Miller School Researcher Helps Develop Molecular “Calcium Sponge” to Tackle Heart Failure
The Miller School’s James D. Potter, Ph.D., professor and Chairman Emeritus of Molecular and Cellular Pharmacology, collaborated with researchers at the University of Minnesota to optimize heart performance in models of diastolic heart failure by creating an optimized protein that aids in high-speed relaxation similar to what occurs with fast-twitching muscles. Published online February 10 in Nature Medicine, the research could have unique clinical application for treating diastolic heart failure.
Within heart cells, calcium plays a major role in orchestrating normal heart pump function. However, in diastolic failure the calcium signaling process is slowed; calcium levels rise to the peak needed for the squeezing action of the heart but don’t then drop quickly enough for an efficient relaxation period – the condition known as diastolic heart failure.
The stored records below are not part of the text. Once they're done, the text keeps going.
MNXR150690: (6E)-8-hydroxygeraniol:NADP+ oxidoreductase

Reaction: (6E)-8-hydroxygeraniol (MNXM1107746) + NADP(+) (MNXM5) = H(+) (MNXM1) + (6E)-8-oxogeraniol (MNXM733500) + NADPH (MNXM738702)
Mass and charge balanced.
EC numbers: 1.1.1.-; 1.1.1.324 (8-hydroxygeraniol dehydrogenase)

The same reaction in each source database:
- KEGG R09928 ((6E)-8-hydroxygeraniol:NADP+ oxidoreductase): (6E)-8-Hydroxygeraniol + NADP+ <=> (6E)-8-Oxogeraniol + NADPH + H+
- MetaCyc RXN-9368: (6E)-8-hydroxygeraniol + NADP+ => (6E)-8-oxogeraniol + NADPH + H+
- Rhea 32603: (6E)-8-hydroxygeraniol + NADP(+) = (6E)-8-oxogeraniol + NADPH + H(+)
- SABIO-RK 12977: H+ + NADPH + 10-Oxogeraniol = NADP+ + 10-Hydroxygeraniol
- ModelSEED rxn16768 ((6E)-8-hydroxygeraniol:NADP+ oxidoreductase; R09928): NADP + 8-Hydroxygeraniol = NADPH + H+ + (6E)-8-oxogeraniol
Left side:
- 4alpha-formyl-ergosta-7,24(24(1))-dien-3beta-ol [4α-formyl-ergosta-7,24(28)-dien-3β-ol]: CHEBI:142849; formula C29H46O2, charge 0; SMILES C=C(CC[C@@H](C)[C@H]1CC[C@H]2C3=CC[C@H]4[C@H](C=O)[C@@H](O)CC[C@]4(C)[C@H]3CC[C@]12C)C(C)C
- O2 [dioxygen]: CHEBI:15379; formula O2, charge 0; SMILES O=O
- H(+) [hydron]: CHEBI:15378; formula H, charge 1; SMILES [H+]
- 2 x Fe(II)-[cytochrome b5]: GENERIC:10438; reactive part Fe(2+) (CHEBI:29033)
Right side:
- 4alpha-carboxy-ergosta-7,24(24(1))-dien-3beta-ol [3β-hydroxy-5α-ergosta-7,24(28)-diene-4α-carboxylate]: CHEBI:142850; formula C29H45O3, charge -1; SMILES C=C(CC[C@@H](C)[C@H]1CC[C@H]2C3=CC[C@H]4[C@H](C(=O)[O-])[C@@H](O)CC[C@]4(C)[C@H]3CC[C@]12C)C(C)C
- H2O [water]: CHEBI:15377; formula H2O, charge 0; SMILES O
- 2 x Fe(III)-[cytochrome b5]: GENERIC:10439; reactive part Fe(3+) (CHEBI:29034)
Reaction SMILES (left to right): [H][C@@]12CC[C@]([H])([C@H](C)CCC(=C)C(C)C)[C@@]1(C)CC[C@@]1([H])/C2=C\C[C@@]2([H])[C@H](C=O)[C@@H](O)CC[C@]12C.[Fe+2].[Fe+2].O=O.[H+]>>[H][C@@]12CC[C@]([H])([C@H](C)CCC(=C)C(C)C)[C@@]1(C)CC[C@@]1([H])/C2=C\C[C@@]2([H])[C@H](C(=O)[O-])[C@@H](O)CC[C@]12C.[Fe+3].[Fe+3].[H]O[H]
Status: approved, chemically balanced.

Literature: PMID:11707264, PMID:8505296, PMID:14653780, PMID:9240456

These participants make up RHEA:58880: 4alpha-formyl-ergosta-7,24(24(1))-dien-3beta-ol + 2 Fe(II)-[cytochrome b5] + O2 + H(+) = 4alpha-carboxy-ergosta-7,24(24(1))-dien-3beta-ol + 2 Fe(III)-[cytochrome b5] + H2O
Cross-references: MetaCyc RXN-11932
Comment: RHEA:58880 part of RHEA:58868
Complex: COPI vesicle coat complex, COPG1-COPZ2 variant
Organism: Homo sapiens
Complex Portal accession: CPX-7970
Assembly: Heteroheptamer

Coats vesicles which bud from the Golgi membrane and subsequently transport proteins from the cis end of the Golgi complex back to the rough endoplasmic reticulum (ER), where they were originally synthesized (retrograde transport), and between Golgi compartments. The complex binds to di-lysine motifs and reversibly associates with Golgi non-clathrin-coated vesicles, which further mediate biosynthetic protein transport from the ER, via the Golgi to the trans Golgi network. Cargo containing the sorting motifs KKXX and KXKXX interact with COPI to form carriers. The COPG1-COPZ2 variant is preferentially present in the late Golgi apparatus.

Properties: The alpha solenoids of COPB2 and COPA form an arch over the COPG-COPZ-COPB1-COPD subcomplex, orienting their N-terminal beta propellers such that the K(X)KXX cargo-motif binding sites are optimally positioned against the membrane. The COPA and COPB1 arch is bound to the membrane at each end via an interaction of their respective trunk domains with ARF1 (P84077).

Gene Ontology: COPI vesicle coat (GO:0030126); structural molecule activity (GO:0005198); retrograde vesicle-mediated transport, Golgi to endoplasmic reticulum (GO:0006890); Golgi membrane (GO:0000139)

Components:
- COPE (Coatomer subunit epsilon, UniProt O14579), 1 copy
- COPB2 (Coatomer subunit beta', UniProt P35606), 1 copy
- ARCN1 (Coatomer subunit delta, UniProt P48444), 1 copy
- COPB1 (Coatomer subunit beta, UniProt P53618), 1 copy
- COPA (Coatomer subunit alpha, UniProt P53621), 1 copy
- COPZ2 (Coatomer subunit zeta-2, UniProt Q9P299), 1 copy
- COPG1 (Coatomer subunit gamma-1, UniProt Q9Y678), 1 copy

Reactome: R-HSA-6808853
PDB structures: 6U3V
Evidence: biological system reconstruction evidence based on inference from background scientific knowledge used in manual assertion (ECO:0005547)
References: PMID 17360540, PMID 14729954, PMID 33378371
Workflow of this study
Beyond CSF
and Neuroimaging Assessment: Evaluating
Plasma miR-145-5p as a Potential Biomarker for Mild Cognitive Impairment
and Alzheimer’s Disease. Qingfeng Wen, et al. ACS Chem Neurosci. 2024 Mar 06;15(5). PMC10921410, F1

Workflow of this study. The miRNA sequencing data from plasma and serum samples of 112 participants including 28 Alzheimer’s disease (AD), 63 mild cognitive impairment (MCI), and 21 controls were used to identify cerebrospinal fluid (CSF) biomarkers associated miRNAs, and all associations were independent by potential confounders and cross-validated. The gene targets of these miRNAs were retrieved, and expression of both miRNAs and genes was confirmed in the human brain using brain tissue. Moreover, these miRNAs were considered relevant to AD based on the literature. The potential functions of these miRNAs were analyzed using over-representation analysis including the Kyoto Encyclopedia of Genes and Genomes (KEGG), Gene Ontology (GO), and Reactome. Pathways or biological processes present in the results of the KEGG, Reactome, and GO terms were considered the key pathways; using miRNAs and gene targets involved in the key biological process, we constructed a network. The potential of these miRNAs as biomarkers was explored using receiver operating characteristic (ROC) analysis, cross-validation, and randomness test. Both internal and external validation datasets were used

Automatic matches of the figure's words to Homo sapiens gene names (unchecked): MCIDAS, CSF2, LAMC2, APOE, NBPF1, DEPP1, GOPC
RHEA:47416: alpha,alpha-trehalose synthase

Enzyme classification: EC 2.4.1.245, alpha,alpha-trehalose synthase
Equation: an NDP-alpha-D-glucose + D-glucose = alpha,alpha-trehalose + a ribonucleoside 5'-diphosphate + H(+)
Left side:
- an NDP-alpha-D-glucose [NDP-α-D-glucose(2−)]: CHEBI:76533; formula C11H19O15P2R, charge -2; SMILES *[C@@H]1O[C@H](COP(=O)([O-])OP(=O)([O-])O[C@H]2O[C@H](CO)[C@@H](O)[C@H](O)[C@H]2O)[C@@H](O)[C@H]1O
- D-glucose [D-glucopyranose]: CHEBI:4167; formula C6H12O6, charge 0; SMILES OC[C@H]1OC(O)[C@H](O)[C@@H](O)[C@@H]1O
Right side:
- alpha,alpha-trehalose [α,α-trehalose]: CHEBI:16551; formula C12H22O11, charge 0; SMILES OC[C@H]1O[C@H](O[C@H]2O[C@H](CO)[C@@H](O)[C@H](O)[C@H]2O)[C@H](O)[C@@H](O)[C@@H]1O
- a ribonucleoside 5'-diphosphate [nucleoside 5'-diphosphate(3−)]: CHEBI:57930; formula C5H8O10P2R, charge -3; SMILES *[C@@H]1O[C@H](COP(=O)([O-])OP(=O)([O-])[O-])[C@@H](O)[C@H]1O
- H(+) [hydron]: CHEBI:15378; formula H, charge 1; SMILES [H+]
Reaction SMILES (left to right): *[C@@H]1O[C@H](COP(=O)([O-])OP(=O)([O-])O[C@H]2O[C@H](CO)[C@@H](O)[C@H](O)[C@H]2O)[C@@H](O)[C@H]1O.OC[C@H]1OC(O)[C@H](O)[C@@H](O)[C@@H]1O>>OC[C@H]1O[C@H](O[C@H]2O[C@H](CO)[C@@H](O)[C@H](O)[C@H]2O)[C@H](O)[C@@H](O)[C@@H]1O.*[C@@H]1O[C@H](COP(=O)([O-])OP(=O)([O-])[O-])[C@@H](O)[C@H]1O.[H+]
Status: approved, chemically balanced.
Gene Ontology function: GO:0102986 trehalose synthase activity
Cross-references: KEGG R10525; MetaCyc RXN-9603
General form of 1 reaction(s):
- ADP-alpha-D-glucose + D-glucose = alpha,alpha-trehalose + ADP + H(+) (RHEA:25408)

Enzymes curated in Swiss-Prot (4 proteins, 4 organisms):
- Pyrococcus horikoshii (strain ATCC 700860 / DSM 12428 / JCM 9974 / NBRC 100139 / OT-3): treT, Trehalose synthase (O58762; experimental; PMID:15737605)
- Rubrobacter xylanophilus (strain DSM 9941 / JCM 11954 / NBRC 16129 / PRD-1): treT, Trehalose synthase (Q1ARU5; experimental; PMID:18835983)
- Thermococcus litoralis (strain ATCC 51850 / DSM 5473 / JCM 8560 / NS-C): treT, Trehalose synthase (Q7LYW5; experimental; PMID:15364950)
- Pyrococcus furiosus (strain ATCC 43587 / DSM 3638 / JCM 8422 / Vc1): treT, Trehalose synthase (Q9HH00)

Literature: PMID:15737605, PMID:20888836, PMID:18483808, PMID:15364950, PMID:18835983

With help from Potter and his former post-doctoral fellow Qi Li, Ph.D., researchers led by Joseph M. Metzger, Ph.D., professor and chair of the University of Minnesota’s Department of Integrative Biology and Physiology, pinpointed a specific protein, parvalbumin – which aids in high-speed relaxation of fast-twitching muscles in nature – and optimized it to become a calcium sponge for the heart muscle. As a result, the optimized protein, ParvE101Q, soaks up excess calcium at a precise instant, allowing the heart to relax efficiently after contraction.
Described in the study, “Noncanonical EF-hand motif strategically delays Ca2+ buffering to enhance cardiac performance,” the advance offers a solid conceptual step forward in solving the puzzle of diastolic heart failure. The next step will be determining the best possible small molecule or gene delivery mechanism for the protein, which should allow the discovery to be used in clinics.
Potter and Li contributed to the study by engineering parvalbumin to alter its calcium and magnesium binding properties in such a way as to lower its calcium affinity and raise its magnesium affinity.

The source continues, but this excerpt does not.